**DATA FOR THIS TASK**
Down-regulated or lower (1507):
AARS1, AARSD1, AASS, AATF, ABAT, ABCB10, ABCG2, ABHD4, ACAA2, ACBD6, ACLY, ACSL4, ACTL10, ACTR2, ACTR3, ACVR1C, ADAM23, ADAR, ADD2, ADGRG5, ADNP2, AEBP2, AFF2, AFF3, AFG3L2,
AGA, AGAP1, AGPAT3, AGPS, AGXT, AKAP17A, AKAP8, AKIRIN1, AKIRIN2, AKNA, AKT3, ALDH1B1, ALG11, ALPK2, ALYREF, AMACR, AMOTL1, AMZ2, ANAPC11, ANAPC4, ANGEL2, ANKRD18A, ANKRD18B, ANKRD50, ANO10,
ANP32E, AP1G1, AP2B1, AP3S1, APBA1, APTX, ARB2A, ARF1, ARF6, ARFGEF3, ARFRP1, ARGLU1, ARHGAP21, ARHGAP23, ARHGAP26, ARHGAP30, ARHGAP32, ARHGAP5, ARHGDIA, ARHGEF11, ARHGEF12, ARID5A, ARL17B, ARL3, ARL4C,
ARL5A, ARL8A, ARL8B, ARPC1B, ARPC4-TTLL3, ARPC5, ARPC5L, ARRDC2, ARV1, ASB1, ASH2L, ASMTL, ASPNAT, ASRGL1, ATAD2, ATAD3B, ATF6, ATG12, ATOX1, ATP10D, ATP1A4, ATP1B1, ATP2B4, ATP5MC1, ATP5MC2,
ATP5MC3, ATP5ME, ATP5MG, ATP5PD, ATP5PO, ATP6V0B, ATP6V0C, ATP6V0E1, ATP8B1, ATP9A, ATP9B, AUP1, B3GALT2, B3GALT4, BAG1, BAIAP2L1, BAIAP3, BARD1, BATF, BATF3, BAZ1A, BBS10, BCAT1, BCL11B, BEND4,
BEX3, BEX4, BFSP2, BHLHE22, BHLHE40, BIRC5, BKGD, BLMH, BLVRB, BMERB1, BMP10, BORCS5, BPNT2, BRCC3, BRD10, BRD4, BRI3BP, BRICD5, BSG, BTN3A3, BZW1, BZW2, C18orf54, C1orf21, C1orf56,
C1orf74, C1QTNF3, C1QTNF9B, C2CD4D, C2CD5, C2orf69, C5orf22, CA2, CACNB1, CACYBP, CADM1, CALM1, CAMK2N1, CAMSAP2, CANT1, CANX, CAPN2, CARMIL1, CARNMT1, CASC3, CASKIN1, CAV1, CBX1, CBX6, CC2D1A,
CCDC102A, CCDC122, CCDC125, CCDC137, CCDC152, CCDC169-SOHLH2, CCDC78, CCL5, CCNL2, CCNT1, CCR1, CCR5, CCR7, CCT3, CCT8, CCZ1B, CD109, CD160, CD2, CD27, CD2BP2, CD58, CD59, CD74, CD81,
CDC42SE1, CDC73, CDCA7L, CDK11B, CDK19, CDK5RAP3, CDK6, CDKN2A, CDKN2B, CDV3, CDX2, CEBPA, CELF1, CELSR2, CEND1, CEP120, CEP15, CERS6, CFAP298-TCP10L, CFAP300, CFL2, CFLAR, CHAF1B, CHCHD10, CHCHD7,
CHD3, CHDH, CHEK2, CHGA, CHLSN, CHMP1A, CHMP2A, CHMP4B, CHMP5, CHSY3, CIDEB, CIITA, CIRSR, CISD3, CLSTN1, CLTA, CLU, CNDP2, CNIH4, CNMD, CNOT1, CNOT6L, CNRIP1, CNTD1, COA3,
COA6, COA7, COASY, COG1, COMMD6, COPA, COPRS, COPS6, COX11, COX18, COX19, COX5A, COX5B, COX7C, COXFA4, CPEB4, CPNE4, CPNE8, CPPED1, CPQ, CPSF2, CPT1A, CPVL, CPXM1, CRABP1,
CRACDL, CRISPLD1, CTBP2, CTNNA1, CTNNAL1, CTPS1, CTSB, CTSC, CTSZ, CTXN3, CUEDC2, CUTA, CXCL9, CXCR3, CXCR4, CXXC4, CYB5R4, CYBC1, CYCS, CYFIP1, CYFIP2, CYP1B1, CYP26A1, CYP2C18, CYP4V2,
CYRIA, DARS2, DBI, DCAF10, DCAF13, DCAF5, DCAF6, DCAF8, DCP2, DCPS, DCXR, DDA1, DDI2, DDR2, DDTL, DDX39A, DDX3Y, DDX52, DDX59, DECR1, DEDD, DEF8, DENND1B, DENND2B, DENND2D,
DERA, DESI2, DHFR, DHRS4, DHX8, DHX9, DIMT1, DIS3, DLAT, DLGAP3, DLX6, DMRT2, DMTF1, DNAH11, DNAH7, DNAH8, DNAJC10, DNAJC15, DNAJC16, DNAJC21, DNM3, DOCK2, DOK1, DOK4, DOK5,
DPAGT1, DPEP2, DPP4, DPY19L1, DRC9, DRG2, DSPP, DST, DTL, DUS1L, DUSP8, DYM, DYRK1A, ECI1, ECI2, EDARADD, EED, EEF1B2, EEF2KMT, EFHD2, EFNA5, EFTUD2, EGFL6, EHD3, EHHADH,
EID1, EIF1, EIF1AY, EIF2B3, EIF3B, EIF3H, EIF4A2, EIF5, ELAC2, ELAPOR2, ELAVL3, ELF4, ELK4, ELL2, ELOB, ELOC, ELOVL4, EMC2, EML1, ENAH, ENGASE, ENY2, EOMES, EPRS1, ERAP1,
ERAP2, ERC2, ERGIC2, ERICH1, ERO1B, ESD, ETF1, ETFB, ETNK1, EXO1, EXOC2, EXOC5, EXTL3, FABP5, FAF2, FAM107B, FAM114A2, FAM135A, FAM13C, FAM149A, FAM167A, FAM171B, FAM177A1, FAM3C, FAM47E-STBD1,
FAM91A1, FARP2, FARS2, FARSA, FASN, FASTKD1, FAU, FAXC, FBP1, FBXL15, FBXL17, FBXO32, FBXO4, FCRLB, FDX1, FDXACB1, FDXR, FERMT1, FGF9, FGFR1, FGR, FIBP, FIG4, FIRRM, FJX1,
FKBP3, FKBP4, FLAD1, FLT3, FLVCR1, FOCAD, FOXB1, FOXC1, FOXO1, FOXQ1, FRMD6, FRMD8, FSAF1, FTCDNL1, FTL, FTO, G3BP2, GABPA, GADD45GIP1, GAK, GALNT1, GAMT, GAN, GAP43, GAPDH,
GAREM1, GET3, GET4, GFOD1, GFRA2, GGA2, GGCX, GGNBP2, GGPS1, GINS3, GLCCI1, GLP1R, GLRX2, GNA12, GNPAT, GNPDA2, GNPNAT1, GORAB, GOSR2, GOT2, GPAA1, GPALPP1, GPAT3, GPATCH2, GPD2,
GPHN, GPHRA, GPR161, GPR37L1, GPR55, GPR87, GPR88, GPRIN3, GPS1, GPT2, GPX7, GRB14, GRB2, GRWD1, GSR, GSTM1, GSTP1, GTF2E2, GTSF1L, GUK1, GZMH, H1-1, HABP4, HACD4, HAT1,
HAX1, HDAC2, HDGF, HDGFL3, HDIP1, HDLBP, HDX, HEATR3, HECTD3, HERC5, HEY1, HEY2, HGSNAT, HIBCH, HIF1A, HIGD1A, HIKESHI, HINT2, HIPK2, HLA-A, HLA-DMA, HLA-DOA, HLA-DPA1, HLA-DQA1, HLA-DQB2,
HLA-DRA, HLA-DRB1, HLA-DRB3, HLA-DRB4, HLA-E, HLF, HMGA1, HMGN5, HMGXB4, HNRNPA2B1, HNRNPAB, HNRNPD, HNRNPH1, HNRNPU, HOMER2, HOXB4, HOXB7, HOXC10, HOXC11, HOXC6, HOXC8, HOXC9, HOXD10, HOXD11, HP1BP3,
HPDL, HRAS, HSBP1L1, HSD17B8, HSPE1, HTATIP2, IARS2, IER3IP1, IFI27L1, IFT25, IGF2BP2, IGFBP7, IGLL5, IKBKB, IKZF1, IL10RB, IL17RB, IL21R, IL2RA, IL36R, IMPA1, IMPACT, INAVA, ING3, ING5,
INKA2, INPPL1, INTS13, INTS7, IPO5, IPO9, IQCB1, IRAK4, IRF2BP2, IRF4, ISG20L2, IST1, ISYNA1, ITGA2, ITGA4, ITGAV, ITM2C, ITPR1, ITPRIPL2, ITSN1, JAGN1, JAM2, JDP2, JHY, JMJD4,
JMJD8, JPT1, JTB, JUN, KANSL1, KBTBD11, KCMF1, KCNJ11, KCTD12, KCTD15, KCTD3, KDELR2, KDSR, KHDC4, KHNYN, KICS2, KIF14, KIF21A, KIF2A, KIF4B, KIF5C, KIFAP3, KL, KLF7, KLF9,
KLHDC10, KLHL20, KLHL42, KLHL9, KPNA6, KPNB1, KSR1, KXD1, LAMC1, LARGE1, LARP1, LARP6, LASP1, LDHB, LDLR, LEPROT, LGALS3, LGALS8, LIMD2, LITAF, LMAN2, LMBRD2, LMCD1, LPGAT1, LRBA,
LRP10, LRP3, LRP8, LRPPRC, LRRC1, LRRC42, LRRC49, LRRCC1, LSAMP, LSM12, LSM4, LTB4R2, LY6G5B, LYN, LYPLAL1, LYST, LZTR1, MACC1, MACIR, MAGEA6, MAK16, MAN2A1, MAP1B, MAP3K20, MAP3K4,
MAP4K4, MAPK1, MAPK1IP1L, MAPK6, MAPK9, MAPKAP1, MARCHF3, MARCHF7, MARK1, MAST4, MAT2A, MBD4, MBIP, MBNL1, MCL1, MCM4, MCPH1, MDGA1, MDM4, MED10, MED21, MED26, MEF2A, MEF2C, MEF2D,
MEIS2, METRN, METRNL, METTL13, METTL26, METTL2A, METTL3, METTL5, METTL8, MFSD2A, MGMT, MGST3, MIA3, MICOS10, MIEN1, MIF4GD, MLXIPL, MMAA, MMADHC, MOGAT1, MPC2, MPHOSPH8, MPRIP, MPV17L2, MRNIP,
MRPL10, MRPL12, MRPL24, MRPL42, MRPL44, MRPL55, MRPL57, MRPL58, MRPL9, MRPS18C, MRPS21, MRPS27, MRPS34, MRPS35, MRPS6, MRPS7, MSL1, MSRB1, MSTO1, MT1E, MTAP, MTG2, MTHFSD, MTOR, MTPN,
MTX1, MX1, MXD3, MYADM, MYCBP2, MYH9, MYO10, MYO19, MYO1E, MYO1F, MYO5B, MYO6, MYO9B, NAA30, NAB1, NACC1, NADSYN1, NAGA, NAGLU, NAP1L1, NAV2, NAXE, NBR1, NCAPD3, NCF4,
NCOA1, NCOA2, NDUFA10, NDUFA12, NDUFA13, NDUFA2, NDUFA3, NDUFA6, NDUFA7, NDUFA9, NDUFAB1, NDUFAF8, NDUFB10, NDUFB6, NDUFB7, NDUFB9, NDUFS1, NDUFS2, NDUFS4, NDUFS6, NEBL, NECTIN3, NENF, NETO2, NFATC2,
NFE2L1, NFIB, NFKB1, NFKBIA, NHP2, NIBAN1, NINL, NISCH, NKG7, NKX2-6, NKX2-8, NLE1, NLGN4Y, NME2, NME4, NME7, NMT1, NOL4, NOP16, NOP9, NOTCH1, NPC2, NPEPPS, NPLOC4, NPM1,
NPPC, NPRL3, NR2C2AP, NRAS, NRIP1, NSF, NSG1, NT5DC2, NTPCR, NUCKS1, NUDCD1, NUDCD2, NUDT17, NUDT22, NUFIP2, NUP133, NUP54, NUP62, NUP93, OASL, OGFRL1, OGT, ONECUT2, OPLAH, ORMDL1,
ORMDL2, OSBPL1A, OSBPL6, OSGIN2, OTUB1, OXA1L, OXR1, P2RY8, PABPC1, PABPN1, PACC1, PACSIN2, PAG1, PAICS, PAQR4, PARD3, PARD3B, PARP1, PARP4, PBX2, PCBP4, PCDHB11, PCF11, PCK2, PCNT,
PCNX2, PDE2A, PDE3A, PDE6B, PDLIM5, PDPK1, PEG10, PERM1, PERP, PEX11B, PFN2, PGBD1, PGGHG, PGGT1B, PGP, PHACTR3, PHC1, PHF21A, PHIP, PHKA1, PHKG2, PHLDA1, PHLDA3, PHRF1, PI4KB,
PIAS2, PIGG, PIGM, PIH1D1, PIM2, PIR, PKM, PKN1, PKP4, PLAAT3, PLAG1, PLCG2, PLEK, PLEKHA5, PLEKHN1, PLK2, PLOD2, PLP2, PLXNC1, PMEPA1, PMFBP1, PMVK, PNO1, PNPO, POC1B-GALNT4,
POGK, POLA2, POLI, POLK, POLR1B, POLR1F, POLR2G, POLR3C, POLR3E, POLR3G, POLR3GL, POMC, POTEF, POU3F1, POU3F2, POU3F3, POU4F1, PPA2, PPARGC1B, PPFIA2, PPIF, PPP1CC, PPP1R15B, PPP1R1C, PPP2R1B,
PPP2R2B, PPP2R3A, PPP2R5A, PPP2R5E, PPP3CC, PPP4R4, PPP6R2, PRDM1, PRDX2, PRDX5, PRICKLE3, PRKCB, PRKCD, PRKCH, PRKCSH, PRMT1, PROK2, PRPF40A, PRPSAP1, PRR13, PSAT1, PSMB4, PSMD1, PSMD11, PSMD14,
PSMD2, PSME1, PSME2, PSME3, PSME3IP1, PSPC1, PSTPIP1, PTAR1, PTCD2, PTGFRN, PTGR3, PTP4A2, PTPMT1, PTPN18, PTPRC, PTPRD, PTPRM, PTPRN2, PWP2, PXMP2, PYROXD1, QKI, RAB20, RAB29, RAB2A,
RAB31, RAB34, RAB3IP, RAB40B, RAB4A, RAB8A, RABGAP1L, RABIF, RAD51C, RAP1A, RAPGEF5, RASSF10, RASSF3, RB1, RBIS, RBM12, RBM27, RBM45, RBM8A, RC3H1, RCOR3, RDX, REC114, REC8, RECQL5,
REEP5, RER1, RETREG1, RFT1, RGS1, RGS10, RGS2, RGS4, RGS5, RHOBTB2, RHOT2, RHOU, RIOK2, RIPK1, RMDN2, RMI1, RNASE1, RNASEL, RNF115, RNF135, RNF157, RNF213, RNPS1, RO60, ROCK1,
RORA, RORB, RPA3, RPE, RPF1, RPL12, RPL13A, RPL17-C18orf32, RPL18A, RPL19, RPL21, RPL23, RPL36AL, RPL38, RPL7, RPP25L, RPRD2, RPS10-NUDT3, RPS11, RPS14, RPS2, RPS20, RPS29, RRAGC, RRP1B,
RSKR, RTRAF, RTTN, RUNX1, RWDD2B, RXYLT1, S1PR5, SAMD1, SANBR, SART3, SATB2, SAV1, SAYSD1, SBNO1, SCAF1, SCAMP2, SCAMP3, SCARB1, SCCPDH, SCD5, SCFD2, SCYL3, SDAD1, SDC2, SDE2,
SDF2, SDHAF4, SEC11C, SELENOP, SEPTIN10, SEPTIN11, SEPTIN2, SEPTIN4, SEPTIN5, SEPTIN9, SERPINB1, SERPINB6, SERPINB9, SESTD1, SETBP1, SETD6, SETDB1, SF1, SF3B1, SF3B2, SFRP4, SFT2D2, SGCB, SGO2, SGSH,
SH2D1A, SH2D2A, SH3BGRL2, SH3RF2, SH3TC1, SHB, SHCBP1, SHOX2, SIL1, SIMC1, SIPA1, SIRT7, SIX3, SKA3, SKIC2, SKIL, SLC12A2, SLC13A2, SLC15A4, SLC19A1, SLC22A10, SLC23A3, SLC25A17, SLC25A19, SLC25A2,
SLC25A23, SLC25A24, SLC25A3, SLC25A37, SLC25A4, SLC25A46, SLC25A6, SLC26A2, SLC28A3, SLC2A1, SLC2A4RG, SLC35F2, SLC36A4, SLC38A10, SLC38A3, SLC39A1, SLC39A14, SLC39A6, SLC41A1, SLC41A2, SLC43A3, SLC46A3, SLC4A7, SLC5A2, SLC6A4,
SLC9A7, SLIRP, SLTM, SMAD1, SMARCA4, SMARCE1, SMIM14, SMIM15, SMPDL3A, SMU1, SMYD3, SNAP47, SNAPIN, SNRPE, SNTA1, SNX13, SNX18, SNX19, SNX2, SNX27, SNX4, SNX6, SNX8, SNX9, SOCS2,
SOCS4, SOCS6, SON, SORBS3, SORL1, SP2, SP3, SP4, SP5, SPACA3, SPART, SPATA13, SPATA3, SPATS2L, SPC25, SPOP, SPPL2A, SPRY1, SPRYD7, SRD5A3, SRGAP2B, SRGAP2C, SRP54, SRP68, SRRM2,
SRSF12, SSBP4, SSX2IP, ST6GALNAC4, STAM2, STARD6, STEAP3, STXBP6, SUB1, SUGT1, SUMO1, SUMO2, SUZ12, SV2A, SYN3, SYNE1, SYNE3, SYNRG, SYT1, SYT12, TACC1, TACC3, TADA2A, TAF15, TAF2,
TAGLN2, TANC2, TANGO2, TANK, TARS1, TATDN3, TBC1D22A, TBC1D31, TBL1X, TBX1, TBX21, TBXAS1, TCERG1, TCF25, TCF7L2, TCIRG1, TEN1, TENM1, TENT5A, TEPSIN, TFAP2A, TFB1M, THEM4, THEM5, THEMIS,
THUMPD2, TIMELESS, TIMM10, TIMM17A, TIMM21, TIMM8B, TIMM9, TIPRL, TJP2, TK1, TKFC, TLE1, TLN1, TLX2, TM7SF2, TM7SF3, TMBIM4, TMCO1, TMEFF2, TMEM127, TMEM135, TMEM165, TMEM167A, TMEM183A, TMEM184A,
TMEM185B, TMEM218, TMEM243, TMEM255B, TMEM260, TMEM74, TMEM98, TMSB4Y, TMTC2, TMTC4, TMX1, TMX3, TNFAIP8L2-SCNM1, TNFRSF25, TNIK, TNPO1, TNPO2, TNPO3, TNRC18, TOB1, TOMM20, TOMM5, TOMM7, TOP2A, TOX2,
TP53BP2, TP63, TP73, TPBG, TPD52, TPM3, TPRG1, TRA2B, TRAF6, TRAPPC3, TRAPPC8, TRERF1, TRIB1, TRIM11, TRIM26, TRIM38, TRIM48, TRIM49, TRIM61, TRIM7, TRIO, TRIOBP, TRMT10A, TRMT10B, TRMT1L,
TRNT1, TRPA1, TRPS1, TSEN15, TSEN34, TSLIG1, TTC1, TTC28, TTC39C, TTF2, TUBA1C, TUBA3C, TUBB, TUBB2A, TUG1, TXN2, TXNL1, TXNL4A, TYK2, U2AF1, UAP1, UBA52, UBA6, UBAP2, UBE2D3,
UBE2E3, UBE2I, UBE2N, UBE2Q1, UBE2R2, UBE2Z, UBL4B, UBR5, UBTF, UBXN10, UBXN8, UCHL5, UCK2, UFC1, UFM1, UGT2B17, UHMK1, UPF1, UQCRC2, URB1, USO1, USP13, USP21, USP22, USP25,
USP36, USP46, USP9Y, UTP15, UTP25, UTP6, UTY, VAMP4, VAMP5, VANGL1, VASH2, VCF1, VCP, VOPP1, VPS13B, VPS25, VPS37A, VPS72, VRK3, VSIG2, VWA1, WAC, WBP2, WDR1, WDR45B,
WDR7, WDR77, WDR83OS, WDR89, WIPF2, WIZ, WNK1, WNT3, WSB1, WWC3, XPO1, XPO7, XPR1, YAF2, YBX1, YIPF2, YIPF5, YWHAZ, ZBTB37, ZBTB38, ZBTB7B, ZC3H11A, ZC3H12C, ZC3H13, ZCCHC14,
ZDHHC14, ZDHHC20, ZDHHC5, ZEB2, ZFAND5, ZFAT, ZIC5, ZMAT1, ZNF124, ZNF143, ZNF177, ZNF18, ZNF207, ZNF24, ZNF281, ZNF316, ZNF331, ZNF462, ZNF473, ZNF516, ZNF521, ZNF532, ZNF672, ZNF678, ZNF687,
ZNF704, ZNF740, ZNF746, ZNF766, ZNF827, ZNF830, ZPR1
--
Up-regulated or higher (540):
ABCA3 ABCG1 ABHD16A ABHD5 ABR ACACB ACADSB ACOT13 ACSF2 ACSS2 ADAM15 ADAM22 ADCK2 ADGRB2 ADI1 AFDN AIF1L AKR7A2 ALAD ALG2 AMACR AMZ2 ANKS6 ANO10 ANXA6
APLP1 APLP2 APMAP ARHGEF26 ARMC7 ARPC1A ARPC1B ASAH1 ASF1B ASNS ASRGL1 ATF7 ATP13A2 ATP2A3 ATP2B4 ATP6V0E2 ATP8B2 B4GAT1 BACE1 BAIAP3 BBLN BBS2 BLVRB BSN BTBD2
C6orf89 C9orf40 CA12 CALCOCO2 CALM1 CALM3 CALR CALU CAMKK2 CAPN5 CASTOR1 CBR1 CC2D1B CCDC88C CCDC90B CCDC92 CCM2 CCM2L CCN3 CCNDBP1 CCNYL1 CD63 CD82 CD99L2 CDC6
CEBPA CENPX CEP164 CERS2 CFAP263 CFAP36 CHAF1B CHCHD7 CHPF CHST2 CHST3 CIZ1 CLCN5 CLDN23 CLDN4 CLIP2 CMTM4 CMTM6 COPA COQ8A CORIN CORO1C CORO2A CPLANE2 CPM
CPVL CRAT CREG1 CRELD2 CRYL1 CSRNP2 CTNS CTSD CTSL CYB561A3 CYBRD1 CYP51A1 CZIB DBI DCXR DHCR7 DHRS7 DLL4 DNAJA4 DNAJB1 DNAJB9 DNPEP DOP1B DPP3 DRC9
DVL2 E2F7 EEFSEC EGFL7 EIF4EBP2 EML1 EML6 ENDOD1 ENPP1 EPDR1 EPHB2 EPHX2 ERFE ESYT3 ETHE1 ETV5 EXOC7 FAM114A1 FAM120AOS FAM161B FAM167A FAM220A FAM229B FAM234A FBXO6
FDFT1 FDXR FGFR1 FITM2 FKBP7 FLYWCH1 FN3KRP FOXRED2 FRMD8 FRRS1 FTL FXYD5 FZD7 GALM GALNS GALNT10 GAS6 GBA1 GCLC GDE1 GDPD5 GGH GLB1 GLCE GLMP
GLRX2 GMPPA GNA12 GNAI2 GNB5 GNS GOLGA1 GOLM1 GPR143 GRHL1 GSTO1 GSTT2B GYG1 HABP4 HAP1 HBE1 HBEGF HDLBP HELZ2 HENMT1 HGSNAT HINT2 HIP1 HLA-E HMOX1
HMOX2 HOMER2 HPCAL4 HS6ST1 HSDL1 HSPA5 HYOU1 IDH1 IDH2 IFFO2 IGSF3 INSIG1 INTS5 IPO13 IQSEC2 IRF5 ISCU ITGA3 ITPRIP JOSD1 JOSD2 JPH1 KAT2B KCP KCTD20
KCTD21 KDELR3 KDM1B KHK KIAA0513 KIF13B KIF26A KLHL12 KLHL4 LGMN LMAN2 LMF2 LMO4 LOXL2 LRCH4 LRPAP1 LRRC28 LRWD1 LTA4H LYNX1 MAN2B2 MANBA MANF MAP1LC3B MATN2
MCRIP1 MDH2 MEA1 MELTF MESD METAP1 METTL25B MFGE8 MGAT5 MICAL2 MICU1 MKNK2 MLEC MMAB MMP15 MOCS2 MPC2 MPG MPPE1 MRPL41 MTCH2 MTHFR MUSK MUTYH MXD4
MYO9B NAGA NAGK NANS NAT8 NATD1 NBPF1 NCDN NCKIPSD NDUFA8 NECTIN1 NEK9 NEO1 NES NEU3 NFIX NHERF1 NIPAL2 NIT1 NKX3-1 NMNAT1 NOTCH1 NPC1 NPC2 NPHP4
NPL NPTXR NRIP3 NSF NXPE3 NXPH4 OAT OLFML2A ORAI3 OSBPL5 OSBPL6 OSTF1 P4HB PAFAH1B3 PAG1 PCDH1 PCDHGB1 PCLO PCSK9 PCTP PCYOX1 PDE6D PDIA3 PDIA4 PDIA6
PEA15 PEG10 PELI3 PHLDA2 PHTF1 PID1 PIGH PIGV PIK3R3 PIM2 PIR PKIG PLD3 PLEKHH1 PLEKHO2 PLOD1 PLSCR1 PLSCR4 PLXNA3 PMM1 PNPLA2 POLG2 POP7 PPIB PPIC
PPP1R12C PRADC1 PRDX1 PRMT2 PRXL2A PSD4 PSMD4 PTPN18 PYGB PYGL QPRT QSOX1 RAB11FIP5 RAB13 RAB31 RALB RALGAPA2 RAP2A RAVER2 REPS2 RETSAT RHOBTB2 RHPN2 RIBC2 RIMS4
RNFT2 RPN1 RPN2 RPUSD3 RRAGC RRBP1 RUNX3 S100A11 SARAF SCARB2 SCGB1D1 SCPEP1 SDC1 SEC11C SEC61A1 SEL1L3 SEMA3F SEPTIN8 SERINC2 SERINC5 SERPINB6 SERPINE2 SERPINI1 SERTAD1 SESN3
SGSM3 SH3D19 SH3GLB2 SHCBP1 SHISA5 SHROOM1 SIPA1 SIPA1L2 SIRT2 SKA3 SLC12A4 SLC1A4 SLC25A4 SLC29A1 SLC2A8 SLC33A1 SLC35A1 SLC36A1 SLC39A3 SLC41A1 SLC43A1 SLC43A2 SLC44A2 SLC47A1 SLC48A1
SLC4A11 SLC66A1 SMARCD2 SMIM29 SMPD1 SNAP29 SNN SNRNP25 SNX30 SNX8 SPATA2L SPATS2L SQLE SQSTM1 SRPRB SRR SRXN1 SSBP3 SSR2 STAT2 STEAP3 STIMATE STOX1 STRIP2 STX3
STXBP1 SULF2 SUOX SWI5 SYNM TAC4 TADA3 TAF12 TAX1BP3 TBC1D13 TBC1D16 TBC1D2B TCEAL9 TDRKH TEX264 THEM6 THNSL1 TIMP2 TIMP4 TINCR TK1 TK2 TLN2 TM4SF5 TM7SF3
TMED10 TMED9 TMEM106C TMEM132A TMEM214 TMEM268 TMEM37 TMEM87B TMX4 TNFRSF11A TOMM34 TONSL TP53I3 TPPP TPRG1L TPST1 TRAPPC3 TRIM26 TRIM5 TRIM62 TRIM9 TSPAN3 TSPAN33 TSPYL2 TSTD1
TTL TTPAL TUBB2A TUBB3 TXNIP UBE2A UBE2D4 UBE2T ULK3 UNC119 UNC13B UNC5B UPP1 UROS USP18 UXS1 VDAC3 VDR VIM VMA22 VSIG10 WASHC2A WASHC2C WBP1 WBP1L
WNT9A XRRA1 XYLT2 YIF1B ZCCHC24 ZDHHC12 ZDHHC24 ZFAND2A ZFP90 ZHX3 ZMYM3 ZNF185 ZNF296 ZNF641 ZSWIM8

**DIRECTIONS**
Lines holding "HGSNAT": please count them in the data above and reply with the number alone.

**YOUR RESPONSE**
2